Mapping Museums is a four-year project that will produce the first authoritative database of museums that opened and closed during a period of rapid expansion and change, and will provide the first evidence-based history of independent museums and their links to wider cultural, social, and political concerns.
It is thought that between 1970 and 1989, some 1300 new museums opened in the UK. The vast majority of these new venues were independent, were founded by community and special interest groups, and individual collectors, and they differed from public museums to such an extent that that they were judged to have ‘revolutionized’ the sector. There are now understood to be some 1600 independent museums in the UK, but despite the extraordinary boom in their numbers we know very little about them. Regional and national funding bodies and museums associations collect data on independent museums, but it is not cross referenced and is limited to their specific remits and areas of interest. They do not keep records on when museums opened and if they close, and the information that is available cannot be mapped or easily searched.
In the first phase of the project, the research team will collate and supplement existing information to establish a dataset of all UK museums from 1960-2020 and, in turn, build a database that is searchable according to factors including location, date of foundation, subject matter, size, type of museums, and combinations of these attributes. This information will be mapped visually and will be freely available in open source format on a project website to be hosted by the Bishopsgate Institute. In the second phase of the research we will use the database to identify patterns in the emergence, development and closure of independent museums and then seek to account for those trends (or anomalies) through historical and interview-based research.

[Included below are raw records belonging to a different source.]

Fatty Acid Metabolism in Isoptericola dokdonensis DS 3
Subsystem of EMBL GEMs Isoptericola dokdonensis DS 3, a genome-scale metabolic model of Isoptericola dokdonensis DS 3. It holds 6 reactions and 1 gene.
The model file names no subsystems; reactions are grouped by the subsystem or pathway that their identifiers have in BiGG, VMH, KEGG or MetaCyc.

- H+ + Nicotinamide adenine dinucleotide phosphate - reduced + O2 + Stearoyl-CoA (n-C18:0CoA) -> 2 H2O + Nicotinamide adenine dinucleotide phosphate + Octadecenoyl-CoA (n-C18:1CoA) in the cytosol. Stearoyl CoA desaturase  n C180CoA   n C181CoA (EC 1.14.19.1), no gene assigned.
- ATP + 9 Coenzyme A + 7 Flavin adenine dinucleotide oxidized + 8 H2O + 8 Nicotinamide adenine dinucleotide + Octadecenoate (n-C18:1) -> 9 Acetyl-CoA + AMP + 7 Flavin adenine dinucleotide reduced + 8 H+ + 8 Nicotinamide adenine dinucleotide - reduced + Diphosphate in the cytosol. FAO10, no gene assigned.
- Decanoate (n-C10:0) + 3 H+ + Malonyl-CoA + 2 Nicotinamide adenine dinucleotide phosphate - reduced -> CO2 + Coenzyme A + Dodecanoate (n-C12:0) + H2O + 2 Nicotinamide adenine dinucleotide phosphate in the cytosol. Fatty acid synthase  n C120 (EC 2.3.1.85), no gene assigned.
- Dodecanoate (n-C12:0) + 3 H+ + Malonyl-CoA + 2 Nicotinamide adenine dinucleotide phosphate - reduced -> CO2 + Coenzyme A + H2O + 2 Nicotinamide adenine dinucleotide phosphate + Tetradecanoate (n-C14:0) in the cytosol. Fatty acid synthase  n C140 (EC 2.3.1.85), encoded by WP_068200646.1.
- H2O + Phosphatidylethanolamine (dihexadecanoyl, n-C16:0) -> 2-Acyl-sn-glycero-3-phosphoethanolamine (n-C16:0) + H+ + Hexadecanoate (n-C16:0) in the cytosol. PLIPA1E160 (EC 3.1.1.32), no gene assigned.
- H2O + Phosphatidylethanolamine (dioctadecanoyl, n-C18:0) -> 2-Acyl-sn-glycero-3-phosphoethanolamine (n-C18:0) + H+ + Octadecanoate (n-C18:0) in the cytosol. PLIPA1E180 (EC 3.1.1.32), no gene assigned.
One subsystem of EMBL GEMs Geodermatophilus obscurus DSM 43160, a genome-scale metabolic model of Geodermatophilus obscurus DSM 43160: 4 reactions and 1 gene.
The model file names no subsystems; reactions are grouped by the subsystem or pathway that their identifiers have in BiGG, VMH, KEGG or MetaCyc.

1. DCPDPS
   Farnesyl diphosphate + 7 Isopentenyl diphosphate => 7 Diphosphate + (E,E,E,E,E,E,E,Z,Z) Decaprenyl diphosphate  (cytosol)

2. UDPDPS2
   Isopentenyl diphosphate + (E,E,E,E,E,E,E,Z,Z) Decaprenyl diphosphate => Diphosphate + Undecaprenyl diphosphate  (cytosol)
   Genes: WP_041241401.1

3. Decaprenyl synthase, EC 2.5.1.91
   Farnesyl diphosphate + 7 Isopentenyl diphosphate => 7 Diphosphate + All trans Decaprenyl diphosphate  (cytosol)

4. Undecaprenyl-diphosphate synthase
   Isopentenyl diphosphate + All trans Decaprenyl diphosphate => Diphosphate + Undecaprenyl diphosphate  (cytosol)
   Genes: WP_041241401.1

Subsystem: Polyprenyl Metabolism
Organism: Punica granatum
Source: MapMan bin assignment (PLAZA 5.0)

Genes assigned to this bin (21):
PGR004G2841, PGR031G0295, PGR031G1767, PGR031G2171, PGR031G2582, PGR031G2830, PGR031G3003, PGR035G0005, PGR042G2843, PGR042G3188, PGR083G0720, PGR083G2738, PGR102G0118, PGR102G1111, PGR102G1154, PGR102G2197, PGR119G0458, PGR119G2107, PGR142G0263, PGR142G0724, PGR142G4337

MapMan bin: Multi-process regulation > calcium-dependent signalling > CBL-CIPK calcium sensor and kinase complex > CBL-dependent protein kinase (CIPK)
Identifier: 27.7.6.2
Parent terms: is a Multi-process regulation > calcium-dependent signalling > CBL-CIPK calcium sensor and kinase complex
A KEGG organism pathway
Organism: Herpetosiphon aurantiacus (Prokaryotes > Bacteria > Chloroflexota > Herpetosiphon)

Reactions
* L-Methionine => S-Adenosyl-L-methionine. Orthophosphate + Diphosphate + S-Adenosyl-L-methionine <=> ATP + L-Methionine + H2O (R00177, EC 2.5.1.6). Catalysed by S-adenosylmethionine synthetase: Haur_2353.
* cis-beta-D-Glucosyl-2-hydroxycinnamate => cis-2-Hydroxycinnamate. cis-beta-D-Glucosyl-2-hydroxycinnamate + H2O <=> cis-2-Hydroxycinnamate + D-Glucose (R04998, EC 3.2.1.21). Catalysed by beta-glucosidase: Haur_1431, Haur_3463; beta-glucosidase: Haur_2401, Haur_2422.

Name of this pathway: Biosynthesis of various plant secondary metabolites - Herpetosiphon aurantiacus
KEGG pathway hau00999
Class: Metabolism > Biosynthesis of other secondary metabolites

The research will enable us to establish long-term trends in the development of independent museums: when exactly museums opened, if there was a link between where they opened and their subject matter, or between date and subject matter, if there are areas where few museums opened or survived, and if these patterns correlate to other broader cultural or social factors. It will produce the first evidence-based history of the UK museum boom, show how the sector has developed, and provide an insight into the grass roots concerns at a regional and national level. As such, it will contribute to our scholarly understanding of British culture, be useful for policy makers and arts funders, and of interest to the general public.
The research will also address the computational challenge of defining a conceptual model that reflects the knowledge of museum studies experts and the diverse data collected about the museums themselves; and to develop a database and visualisations that are easily able to be evolved and extended as new data is gathered, new research insights are made, and the researchers’ understanding of the domain and their data analysis requirements change. For the database development, we are using semantic web and linked data technologies such as RDF, OWL and SPARQL.
The project is funded by the Arts and Humanities Research Council, and is led by Fiona Candlin, Professor of Museology (Principal investigator), and by Alex Poulovassilis, Professor of Computer Science (Co-investigator).